Task description — Set out exactly every line of the entries below, starting at the line that holds "- Chloroquine inhibits the reaction [Doxorubicin" and stopping after the line that holds "One subsystem of".

(Stored items from a collection)
------------------------------

# 9-cis,12-cis-octadecadienoate delta12-cis-delta11-trans-isomerase
KEGG reaction R03627

[Equation]
Linoleate <=> Rumenic acid

[Compounds]
  Linoleate (C01595, C18H32O2)
  Rumenic acid (C04056, C18H32O2)

[Substrate-product pairs]
  Linoleate / Rumenic acid (RC00968)

[Pathways]
  Linoleic acid metabolism (map00591)

[Enzymes]
  linoleate isomerase (EC 5.2.1.5)

[Cross-references]
  RHEA: 17384
PKG
Oryctolagus cuniculus, iPTMnet

Note: the organism is that of the substrates

Substrates (phosphorylation sites) (1):
- RYR1 (ryanodine receptor 1): S2843 (UniProt); PMID 8380342
- Doxorubicin promotes the reaction [Chloroquine results in increased cleavage of CASP3 protein] (PMID 30482226)
- NDRG1 protein affects the reaction [Chloroquine promotes the reaction [fosbretabulin results in increased cleavage of CASP3 protein]] (PMID 28906492)
- NDRG1 protein affects the reaction [Chloroquine results in increased cleavage of CASP3 protein] (PMID 28906492)
- Nitroprusside promotes the reaction [[Chloroquine co-treated with Bortezomib] results in increased cleavage of CASP3 protein] (PMID 30482226)
- Nitroprusside promotes the reaction [Chloroquine results in increased cleavage of CASP3 protein] (PMID 30482226)
- [vistusertib co-treated with Chloroquine] results in increased activity of CASP3 protein (PMID 26853465)
- Chloroquine promotes the reaction [usnic acid results in increased activity of CASP7 protein] (PMID 25078063)
- Chloroquine promotes the reaction [fosbretabulin results in increased cleavage of CASP8 protein] (PMID 28906492)
- [Chloroquine co-treated with vandetanib] results in increased activity of CASP9 protein (PMID 23799852)
- Chloroquine inhibits the reaction [hydroxyethyl methacrylate results in increased expression of CASP9 mRNA] (PMID 28184909)
- Chloroquine promotes the reaction [dactolisib results in increased cleavage of CASP9 protein] (PMID 23151917)
- Chloroquine promotes the reaction [fosbretabulin results in increased cleavage of CASP9 protein] (PMID 28906492)
- dactolisib promotes the reaction [Chloroquine results in increased cleavage of CASP9 protein] (PMID 23151917)
- Acetylcysteine inhibits the reaction [Chloroquine results in increased expression of CCL2 mRNA] (PMID 15139008)
- benzyloxycarbonylleucyl-leucyl-leucine aldehyde inhibits the reaction [Chloroquine results in increased expression of CCL2 mRNA] (PMID 15139008)
- diphenyliodonium inhibits the reaction [Chloroquine results in increased expression of CCL2 mRNA] (PMID 15139008)
- Tosylphenylalanyl Chloromethyl Ketone inhibits the reaction [Chloroquine results in increased expression of CCL2 mRNA] (PMID 15139008)
- Chloroquine inhibits the reaction [pterostilbene inhibits the reaction [Ethanol results in increased expression of CCN1 protein]] (PMID 34405320)
- [Chloroquine co-treated with flavokawain B] results in decreased expression of CDKN1A protein (PMID 30025493)
- Chloroquine inhibits the reaction [Doxorubicin results in increased expression of CDKN1A protein] (PMID 22927544)
- 1,3-dihydroxy-4,4,5,5-tetramethyl-2-(4-carboxyphenyl)tetrahydroimidazole inhibits the reaction [[Bortezomib co-treated with Chloroquine] results in increased expression of CEBPB protein alternative form] (PMID 30482226)
- 1-(4-(4-propionylpiperazin-1-yl)-3-(trifluoromethyl)phenyl)-9-(quinolin-3-yl)benzo(h)(1,6)naphthyridin-2(1H)-one inhibits the reaction [[Bortezomib co-treated with Chloroquine] results in increased expression of CEBPB protein alternative form] (PMID 30482226)
- 1-(4-(4-propionylpiperazin-1-yl)-3-(trifluoromethyl)phenyl)-9-(quinolin-3-yl)benzo(h)(1,6)naphthyridin-2(1H)-one inhibits the reaction [Chloroquine results in increased expression of CEBPB protein alternative form] (PMID 30482226)
- Betulinic Acid inhibits the reaction [[Chloroquine co-treated with Bortezomib] results in increased expression of CEBPB protein alternative form] (PMID 30482226)
- [Chloroquine co-treated with Bortezomib] results in increased expression of CEBPB protein alternative form (PMID 30482226)
- Doxorubicin promotes the reaction [[Chloroquine co-treated with Bortezomib] results in increased expression of CEBPB protein alternative form] (PMID 30482226)
- Doxorubicin promotes the reaction [Chloroquine results in increased expression of CEBPB protein alternative form] (PMID 30482226)
- Chloroquine inhibits the reaction [temsirolimus results in decreased expression of CIP2A protein] (PMID 24493623)
- Chloroquine inhibits the reaction [caffeic acid phenethyl ester results in decreased expression of CLDN2 protein] (PMID 29597147)
- Chloroquine inhibits the reaction [sodium arsenite results in increased expression of COL1A1 protein] (PMID 38477077)
- [quizartinib co-treated with spautin-1 co-treated with Chloroquine] results in increased transport of and affects the localization of CTSA protein (PMID 30821613)
- [Acetylcysteine co-treated with Chloroquine] results in increased expression of CTSB protein (PMID 39701484)
Organism: Mus musculus

Receptors in cell-cell communication lists:
Itgb1 (Integrin beta-1): listed by OmniPath ligrecextra; PMID 32196115

Ligand: E9Q9Z9
One subsystem of iCHOv1, a genome-scale metabolic model of Cricetulus griseus: 15 reactions and 26 genes.

1. 4-Nitrophenol Sulfotransferase
   4-Nitrophenol + 3'-Phosphoadenylyl sulfate → 4-Nitrophenyl sulfate + H+ + Adenosine 3',5'-bisphosphate  (cytosol)
   Genes: LOC100769643 or Sult1b1 or LOC100759668 or LOC100759957 or Sult4a1
   MetaNetX MNXR95042

2. Fatty acid omega-hydroxylase
   Dodecanoate (n-C12:0) + H+ + Nicotinamide adenine dinucleotide phosphate - reduced + O2 → H2O + Nicotinamide adenine dinucleotide phosphate + Omega hydroxy dodecanoate (n-C12:0)  (cytosol)
   Genes: (LOC100767149 or LOC100767921 or LOC100768211 or LOC100768783 or LOC100769255 or LOC100755384 or LOC100773614 or LOC100750743) and Por
   MetaNetX MNXR99226

3. Fatty acid omega-hydroxylase
   H+ + Nicotinamide adenine dinucleotide phosphate - reduced + O2 + Tetradecanoate (n-C14:0) → H2O + Nicotinamide adenine dinucleotide phosphate + Omega hydroxy tetradecanoate (n-C14:0)  (cytosol)
   Genes: LOC100767149 or LOC100767921 or LOC100768211 or LOC100768783 or LOC100750743
   MetaNetX MNXR99232

4. Fatty acid omega-hydroxylase, EC 1.14.13.
   H+ + Hexadecanoate (n-C16:0) + Nicotinamide adenine dinucleotide phosphate - reduced + O2 → H2O + Nicotinamide adenine dinucleotide phosphate + Omega hydroxy hexadecanoate (n-C16:0)  (cytosol)
   Genes: LOC100767149 or LOC100767921 or LOC100768211 or LOC100768783 or LOC100750743
   MetaNetX MNXR99233

5. Cytochrome P450 2A6
   Coumarin; 2H-1-Benzopyran-2-one + H+ + Nicotinamide adenine dinucleotide phosphate - reduced + O2 → H2O + Umbelliferone; 7-Hydroxy-2H-1-Benzopyran-2-one + Nicotinamide adenine dinucleotide phosphate  (cytosol)
   Genes: Cyp2a17 or LOC100772358
   MetaNetX MNXR102272

6. Cytochrome P450 2C18
   Antipyrene c + H+ + Nicotinamide adenine dinucleotide phosphate - reduced + 0.5 O2 → Dmantipyrine c + Methanol + Nicotinamide adenine dinucleotide phosphate  (cytosol)
   Genes: (LOC100754462 or LOC100755851 or LOC100753681 or LOC100750508 or LOC100771066 or LOC100765891) and Por
   MetaNetX MNXR102273

7. Cytochrome P450 2C19
   H+ + Nicotinamide adenine dinucleotide phosphate - reduced + O2 + Omeprazole c → 5homeprazole c + H2O + Nicotinamide adenine dinucleotide phosphate  (cytosol)
   Genes: (LOC100754177 or LOC100753681 or LOC100755851) and Por
   MetaNetX MNXR102274

8. Cytochrome P450 2C8
   H+ + Nicotinamide adenine dinucleotide phosphate - reduced + O2 + Paclitaxel → H2O + Hydroxylated taxol + Nicotinamide adenine dinucleotide phosphate  (cytosol)
   MetaNetX MNXR102275

9. Cytochrome P450 2C9
   H+ + Nicotinamide adenine dinucleotide phosphate - reduced + O2 + Tolbutamide c → 4mtolbutamide c + H2O + Nicotinamide adenine dinucleotide phosphate  (cytosol)
   Genes: LOC100754177
   MetaNetX MNXR102276

10. Cytochrome P450 2D6
   Debrisoquine c + H+ + Nicotinamide adenine dinucleotide phosphate - reduced + O2 → 4hdebrisoquine c + H2O + Nicotinamide adenine dinucleotide phosphate  (cytosol)
   Genes: LOC100750508 or LOC100771066 or LOC100751269
   MetaNetX MNXR102280

11. Cytochrome P450 2E1
   4-Nitrophenol + H+ + Nicotinamide adenine dinucleotide phosphate - reduced + O2 → 2,4 dihydroxy nitrophenol + H2O + Nicotinamide adenine dinucleotide phosphate  (cytosol)
   Genes: LOC100765891
   MetaNetX MNXR102281

12. Cytochrome P450 2F1
   H+ + Nicotinamide adenine dinucleotide phosphate - reduced + Naphthalene + O2 → H2O + Nicotinamide adenine dinucleotide phosphate + Naphthalene epoxide  (cytosol)
   Genes: LOC100771787
   MetaNetX MNXR102282

13. Cytochrome P450 3A4
   H+ + Nicotinamide adenine dinucleotide phosphate - reduced + Nifedipine c + O2 → H2O + Hnifedipine c + Nicotinamide adenine dinucleotide phosphate  (cytosol)
   Genes: LOC100766524
   MetaNetX MNXR102284

14. Cytochrome P450 3A5
   Aflatoxin c + H+ + Nicotinamide adenine dinucleotide phosphate - reduced + O2 → 8,9 epxoy aflatoxin B1 + H2O + Nicotinamide adenine dinucleotide phosphate  (cytosol)
   Genes: (LOC100755851 or LOC100766524) and Por
   MetaNetX MNXR102286

15. Cytochrome p450 4F12/4F2
   Ebastine c + H+ + Nicotinamide adenine dinucleotide phosphate - reduced + O2 → Hydroxylated ebastine + H2O + Nicotinamide adenine dinucleotide phosphate  (endoplasmic reticulum)
   Genes: LOC100766524
   MetaNetX MNXR102292

Genes: LOC100769643, Sult1b1, LOC100759668, LOC100759957, Sult4a1, LOC100767149, LOC100767921, LOC100768211, LOC100768783, LOC100769255, LOC100755384, LOC100773614, LOC100750743, Por, Cyp2a17, LOC100772358, LOC100754462, LOC100755851, LOC100753681, LOC100750508, LOC100771066, LOC100765891, LOC100754177, LOC100751269, LOC100771787, LOC100766524

Subsystem: CYTOCHROME METABOLISM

------------------------------

Solution for this exercise —
- Chloroquine inhibits the reaction [Doxorubicin results in increased expression of CDKN1A protein] (PMID 22927544)
- 1,3-dihydroxy-4,4,5,5-tetramethyl-2-(4-carboxyphenyl)tetrahydroimidazole inhibits the reaction [[Bortezomib co-treated with Chloroquine] results in increased expression of CEBPB protein alternative form] (PMID 30482226)
- 1-(4-(4-propionylpiperazin-1-yl)-3-(trifluoromethyl)phenyl)-9-(quinolin-3-yl)benzo(h)(1,6)naphthyridin-2(1H)-one inhibits the reaction [[Bortezomib co-treated with Chloroquine] results in increased expression of CEBPB protein alternative form] (PMID 30482226)
- 1-(4-(4-propionylpiperazin-1-yl)-3-(trifluoromethyl)phenyl)-9-(quinolin-3-yl)benzo(h)(1,6)naphthyridin-2(1H)-one inhibits the reaction [Chloroquine results in increased expression of CEBPB protein alternative form] (PMID 30482226)
- Betulinic Acid inhibits the reaction [[Chloroquine co-treated with Bortezomib] results in increased expression of CEBPB protein alternative form] (PMID 30482226)
- [Chloroquine co-treated with Bortezomib] results in increased expression of CEBPB protein alternative form (PMID 30482226)
- Doxorubicin promotes the reaction [[Chloroquine co-treated with Bortezomib] results in increased expression of CEBPB protein alternative form] (PMID 30482226)
- Doxorubicin promotes the reaction [Chloroquine results in increased expression of CEBPB protein alternative form] (PMID 30482226)
- Chloroquine inhibits the reaction [temsirolimus results in decreased expression of CIP2A protein] (PMID 24493623)
- Chloroquine inhibits the reaction [caffeic acid phenethyl ester results in decreased expression of CLDN2 protein] (PMID 29597147)
- Chloroquine inhibits the reaction [sodium arsenite results in increased expression of COL1A1 protein] (PMID 38477077)
- [quizartinib co-treated with spautin-1 co-treated with Chloroquine] results in increased transport of and affects the localization of CTSA protein (PMID 30821613)
- [Acetylcysteine co-treated with Chloroquine] results in increased expression of CTSB protein (PMID 39701484)
Organism: Mus musculus

Receptors in cell-cell communication lists:
Itgb1 (Integrin beta-1): listed by OmniPath ligrecextra; PMID 32196115

Ligand: E9Q9Z9
One subsystem of iCHOv1, a genome-scale metabolic model of Cricetulus griseus: 15 reactions and 26 genes.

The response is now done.